BEGIN
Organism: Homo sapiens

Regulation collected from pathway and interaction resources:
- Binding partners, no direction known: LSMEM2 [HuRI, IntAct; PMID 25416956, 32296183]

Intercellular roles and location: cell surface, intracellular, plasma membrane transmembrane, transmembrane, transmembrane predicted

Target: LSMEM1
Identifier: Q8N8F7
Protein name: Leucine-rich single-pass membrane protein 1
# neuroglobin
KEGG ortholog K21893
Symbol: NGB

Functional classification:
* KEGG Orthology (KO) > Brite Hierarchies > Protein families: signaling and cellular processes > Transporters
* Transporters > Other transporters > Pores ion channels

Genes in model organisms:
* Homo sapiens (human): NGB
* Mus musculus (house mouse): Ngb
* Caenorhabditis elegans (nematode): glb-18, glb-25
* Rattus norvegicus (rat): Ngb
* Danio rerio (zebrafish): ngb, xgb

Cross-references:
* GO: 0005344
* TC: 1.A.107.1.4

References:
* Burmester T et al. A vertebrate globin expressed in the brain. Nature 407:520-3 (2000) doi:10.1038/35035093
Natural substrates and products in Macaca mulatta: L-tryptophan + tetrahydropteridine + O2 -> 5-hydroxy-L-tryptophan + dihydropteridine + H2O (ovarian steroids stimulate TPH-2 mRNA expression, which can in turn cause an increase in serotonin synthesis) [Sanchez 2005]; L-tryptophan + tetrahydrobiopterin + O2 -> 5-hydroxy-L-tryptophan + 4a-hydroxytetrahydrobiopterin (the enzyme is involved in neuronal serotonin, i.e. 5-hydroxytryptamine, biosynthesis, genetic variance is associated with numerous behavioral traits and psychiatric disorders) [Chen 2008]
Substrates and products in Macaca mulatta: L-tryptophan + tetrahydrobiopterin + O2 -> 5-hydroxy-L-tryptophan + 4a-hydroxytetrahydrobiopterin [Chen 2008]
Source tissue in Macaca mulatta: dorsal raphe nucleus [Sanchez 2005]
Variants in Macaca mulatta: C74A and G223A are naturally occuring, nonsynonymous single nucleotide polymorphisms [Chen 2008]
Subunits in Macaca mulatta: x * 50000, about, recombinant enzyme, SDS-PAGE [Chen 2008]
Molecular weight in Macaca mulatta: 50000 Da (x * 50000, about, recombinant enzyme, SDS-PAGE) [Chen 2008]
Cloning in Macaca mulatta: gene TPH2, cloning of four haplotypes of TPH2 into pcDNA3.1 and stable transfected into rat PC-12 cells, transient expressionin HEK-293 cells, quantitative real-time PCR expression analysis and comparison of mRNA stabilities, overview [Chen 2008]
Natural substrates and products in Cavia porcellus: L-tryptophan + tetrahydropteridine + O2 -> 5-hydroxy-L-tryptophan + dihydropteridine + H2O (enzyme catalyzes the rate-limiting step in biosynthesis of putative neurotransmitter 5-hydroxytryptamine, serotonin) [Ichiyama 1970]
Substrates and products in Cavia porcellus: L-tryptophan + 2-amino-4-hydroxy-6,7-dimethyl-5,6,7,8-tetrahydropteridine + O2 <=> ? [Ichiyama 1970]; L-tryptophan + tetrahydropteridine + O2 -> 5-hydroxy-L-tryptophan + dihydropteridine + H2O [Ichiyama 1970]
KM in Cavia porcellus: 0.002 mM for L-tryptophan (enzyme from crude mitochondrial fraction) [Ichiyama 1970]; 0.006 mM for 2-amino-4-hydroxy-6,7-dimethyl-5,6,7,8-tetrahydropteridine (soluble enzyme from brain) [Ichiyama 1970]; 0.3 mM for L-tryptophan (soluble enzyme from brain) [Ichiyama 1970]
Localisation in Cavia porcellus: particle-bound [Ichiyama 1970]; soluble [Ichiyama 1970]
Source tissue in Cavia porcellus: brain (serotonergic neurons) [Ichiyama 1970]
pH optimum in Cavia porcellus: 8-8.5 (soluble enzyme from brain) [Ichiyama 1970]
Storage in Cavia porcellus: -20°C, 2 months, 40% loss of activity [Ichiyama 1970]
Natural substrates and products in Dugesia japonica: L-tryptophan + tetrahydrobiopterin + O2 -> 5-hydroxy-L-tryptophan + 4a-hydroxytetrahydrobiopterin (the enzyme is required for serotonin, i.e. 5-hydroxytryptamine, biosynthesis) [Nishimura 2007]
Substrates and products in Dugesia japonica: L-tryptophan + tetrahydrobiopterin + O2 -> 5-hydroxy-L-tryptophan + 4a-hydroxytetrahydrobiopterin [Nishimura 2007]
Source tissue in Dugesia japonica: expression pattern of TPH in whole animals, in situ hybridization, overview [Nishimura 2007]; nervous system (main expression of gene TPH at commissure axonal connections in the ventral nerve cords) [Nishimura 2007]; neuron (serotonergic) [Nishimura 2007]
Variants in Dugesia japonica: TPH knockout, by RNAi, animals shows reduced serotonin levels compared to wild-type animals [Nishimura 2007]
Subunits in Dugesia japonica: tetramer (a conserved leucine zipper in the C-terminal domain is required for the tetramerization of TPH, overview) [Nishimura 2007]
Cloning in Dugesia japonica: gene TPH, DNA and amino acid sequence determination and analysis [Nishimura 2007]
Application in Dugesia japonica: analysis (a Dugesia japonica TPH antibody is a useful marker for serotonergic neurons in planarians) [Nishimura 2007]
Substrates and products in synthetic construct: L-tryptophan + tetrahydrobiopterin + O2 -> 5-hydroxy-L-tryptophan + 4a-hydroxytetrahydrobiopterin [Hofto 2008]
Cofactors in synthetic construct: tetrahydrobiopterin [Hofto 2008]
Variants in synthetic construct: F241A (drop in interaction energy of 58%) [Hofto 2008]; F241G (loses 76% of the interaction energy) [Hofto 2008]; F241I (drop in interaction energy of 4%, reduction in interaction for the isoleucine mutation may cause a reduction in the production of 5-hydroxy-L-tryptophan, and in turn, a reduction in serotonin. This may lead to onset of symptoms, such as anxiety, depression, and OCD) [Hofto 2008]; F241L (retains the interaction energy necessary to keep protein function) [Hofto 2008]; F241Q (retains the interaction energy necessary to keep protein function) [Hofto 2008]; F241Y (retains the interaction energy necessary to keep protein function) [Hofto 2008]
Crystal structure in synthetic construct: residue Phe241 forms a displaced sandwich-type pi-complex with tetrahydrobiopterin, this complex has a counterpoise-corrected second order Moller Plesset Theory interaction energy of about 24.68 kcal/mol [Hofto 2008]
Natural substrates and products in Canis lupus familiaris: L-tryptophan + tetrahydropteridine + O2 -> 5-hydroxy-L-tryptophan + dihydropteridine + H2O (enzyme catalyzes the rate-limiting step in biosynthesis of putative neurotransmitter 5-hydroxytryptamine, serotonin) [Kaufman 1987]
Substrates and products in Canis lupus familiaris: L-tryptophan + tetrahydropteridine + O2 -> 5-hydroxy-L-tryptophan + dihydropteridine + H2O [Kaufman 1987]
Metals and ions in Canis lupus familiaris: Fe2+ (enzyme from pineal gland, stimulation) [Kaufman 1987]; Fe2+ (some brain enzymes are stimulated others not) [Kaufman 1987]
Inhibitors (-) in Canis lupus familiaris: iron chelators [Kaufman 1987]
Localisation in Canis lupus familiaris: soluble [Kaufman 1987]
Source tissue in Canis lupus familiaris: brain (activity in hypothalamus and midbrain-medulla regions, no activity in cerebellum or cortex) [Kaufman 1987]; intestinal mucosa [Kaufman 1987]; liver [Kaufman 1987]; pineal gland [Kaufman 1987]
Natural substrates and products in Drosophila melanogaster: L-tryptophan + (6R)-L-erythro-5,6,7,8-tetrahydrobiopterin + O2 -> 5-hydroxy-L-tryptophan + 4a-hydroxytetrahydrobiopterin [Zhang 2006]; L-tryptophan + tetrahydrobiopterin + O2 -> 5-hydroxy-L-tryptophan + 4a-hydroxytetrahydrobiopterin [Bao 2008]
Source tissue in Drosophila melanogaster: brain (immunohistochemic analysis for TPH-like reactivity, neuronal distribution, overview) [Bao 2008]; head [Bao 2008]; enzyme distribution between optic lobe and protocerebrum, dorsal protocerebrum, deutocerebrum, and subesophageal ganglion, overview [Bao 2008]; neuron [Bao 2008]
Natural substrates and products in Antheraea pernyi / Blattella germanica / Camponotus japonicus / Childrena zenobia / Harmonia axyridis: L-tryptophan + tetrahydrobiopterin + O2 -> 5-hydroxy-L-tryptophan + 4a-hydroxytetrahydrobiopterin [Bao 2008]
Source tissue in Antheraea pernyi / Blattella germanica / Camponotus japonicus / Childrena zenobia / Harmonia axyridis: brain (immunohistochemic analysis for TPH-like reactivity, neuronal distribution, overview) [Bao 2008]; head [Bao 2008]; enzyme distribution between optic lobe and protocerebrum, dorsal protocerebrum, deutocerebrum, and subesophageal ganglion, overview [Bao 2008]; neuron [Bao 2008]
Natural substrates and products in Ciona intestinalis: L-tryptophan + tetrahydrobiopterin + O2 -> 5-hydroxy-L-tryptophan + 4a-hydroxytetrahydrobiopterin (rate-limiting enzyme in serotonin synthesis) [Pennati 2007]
END
Your goal:
Output exactly the lines of the material above from the one containing "processes > Transporters" up to and including the one containing "Molecular weight in".

Result:
* KEGG Orthology (KO) > Brite Hierarchies > Protein families: signaling and cellular processes > Transporters
* Transporters > Other transporters > Pores ion channels

Genes in model organisms:
* Homo sapiens (human): NGB
* Mus musculus (house mouse): Ngb
* Caenorhabditis elegans (nematode): glb-18, glb-25
* Rattus norvegicus (rat): Ngb
* Danio rerio (zebrafish): ngb, xgb

Cross-references:
* GO: 0005344
* TC: 1.A.107.1.4

References:
* Burmester T et al. A vertebrate globin expressed in the brain. Nature 407:520-3 (2000) doi:10.1038/35035093
Natural substrates and products in Macaca mulatta: L-tryptophan + tetrahydropteridine + O2 -> 5-hydroxy-L-tryptophan + dihydropteridine + H2O (ovarian steroids stimulate TPH-2 mRNA expression, which can in turn cause an increase in serotonin synthesis) [Sanchez 2005]; L-tryptophan + tetrahydrobiopterin + O2 -> 5-hydroxy-L-tryptophan + 4a-hydroxytetrahydrobiopterin (the enzyme is involved in neuronal serotonin, i.e. 5-hydroxytryptamine, biosynthesis, genetic variance is associated with numerous behavioral traits and psychiatric disorders) [Chen 2008]
Substrates and products in Macaca mulatta: L-tryptophan + tetrahydrobiopterin + O2 -> 5-hydroxy-L-tryptophan + 4a-hydroxytetrahydrobiopterin [Chen 2008]
Source tissue in Macaca mulatta: dorsal raphe nucleus [Sanchez 2005]
Variants in Macaca mulatta: C74A and G223A are naturally occuring, nonsynonymous single nucleotide polymorphisms [Chen 2008]
Subunits in Macaca mulatta: x * 50000, about, recombinant enzyme, SDS-PAGE [Chen 2008]
Molecular weight in Macaca mulatta: 50000 Da (x * 50000, about, recombinant enzyme, SDS-PAGE) [Chen 2008]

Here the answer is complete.